D. – La Caritas continua ad essere in prima linea sul fronte dell’accoglienza. In quetsi giorni la Sicilia e le coste del Sud Italia sono veramente oggetto di sbarchi continui. Com’è la situazione a fronte di questa nuova tragedia? 

R. – La situazione è preoccupante, perché chiaramente i flussi aumentano, anche qui secondo un trend che avevamo ampiamente previsto, ma rispetto al quale non ci si è riusciti nuovamente ad organizzare. Oggi si sta tentando, insieme anche al governo italiano, di predisporre tutte le misure adeguate per cercare di garantire appunto un’accoglienza dignitosa a persone che spesso provengono anche da situazioni come quella di questa notte, per cui non sono semplici profughi, ma naufraghi, gente che ha visto la morte con i propri occhi, ha visto morire i propri cari. Quindi vi assicuro che in questo caso l’accoglienza non è quella che ci si immagina solitamente – un pasto caldo e un letto – ma c’è molto di più da fare.

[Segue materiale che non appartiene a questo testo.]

# Nitrogen cycle - Campylobacter peloridis
KEGG pathway cpel01310
Organism: Campylobacter peloridis (Prokaryotes > Bacteria > Campylobacterota > Campylobacter)
Class: Pathway map

This map is essentially the same as map00910 Nitrogen metabolism, but an emphasis here is how chemical compounds are transformed as a biogeochemical cycle and how different microorganisms are involved in specific transformation processes represented by KEGG module M numbers. They include: nitrogen fixation of converting atmospheric nitrogen to ammonia by diazotrophs, such as Rhizobium and Klebsiella, nitrification or oxidation of ammonia to nitrite and nitrate by denitrifying bacteria, such as Nitrosospira, denitrification or reduction of nitrate ultimately to molecular nitrogen by denitrifying bacteria, such as Pseudomonas, dissimilatory nitrate reduction from nitrate to ammonia by many bacteria including Enterobacteria, and annamox or anaerobic ammonium oxidation for conversion of nitrite and ammonium ion directly to molecular nitrogen by certain Planctomycetota. In the nitrogen cycle, eukaryotes are involved only in the energy-consuming assimilatory nitrate reduction. More details of organism groups responsible for each transformation step can be viewed from Taxonomy mapping.

Dissimilatory nitrate reduction, nitrate => ammonia (module M00530, complete in this genome)
(1) Nitrate => Nitrite. Nitrite + Acceptor + H2O <=> Nitrate + Reduced acceptor (R00798, EC 1.7.99.-). Catalysed by nitrate reductase (cytochrome): napA (CPEL_1122); nitrate reductase (cytochrome), electron transfer subunit: napB (CPEL_1119). Alternatively: 2 Ferrocytochrome + Nitrate <=> 2 Ferricytochrome + Nitrite + H2O (R03071, EC 1.9.6.1). Catalysed by nitrate reductase (cytochrome): napA.
(2) Nitrite => Ammonia. Ammonia + 2 H2O + 6 Ferricytochrome c <=> Nitrite + 6 Ferrocytochrome c + 6 H+ (R05712, EC 1.7.2.2). Catalysed by nitrite reductase (cytochrome c-552): nrfA (CPEL_1128); cytochrome c nitrite reductase small subunit: nrfH (CPEL_1127).

Modules complete in this genome
- Dissimilatory nitrate reduction, nitrate => ammonia (M00530)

D. – Con Triton è cambiato tutto, perché ci troviamo di fronte a queste nuove tragedie…

R. – E’ chiaro, quando si diceva che l’operazione Triton sarebbe stata una "Mare Nostrum" europea, chi lo ha detto – e noi sappiamo bene che è stato in quella occasione – ha nascosto a tutti il fatto che - e per noi era abbastanza chiaro, essendo tecnici della materia – ci trovavamo di fronte ad un’operazione con un mandato completamente diverso: un mandato di controllo molto limitato nella area operativa. Tutto questo, quindi, avrebbe portato ed ha portato chiaramente a indebolire il sistema di salvataggio in mare, così appunto come è avvenuto. Per cui i tempi per spostare i mercantili in zona, per tentare di salvare queste imbarcazioni sono molto più lunghi, non sono attrezzati… Insomma, tutta una serie di questioni – ripeto – di ordine più tecnico, che nei fatti però si traducono in morti in mare.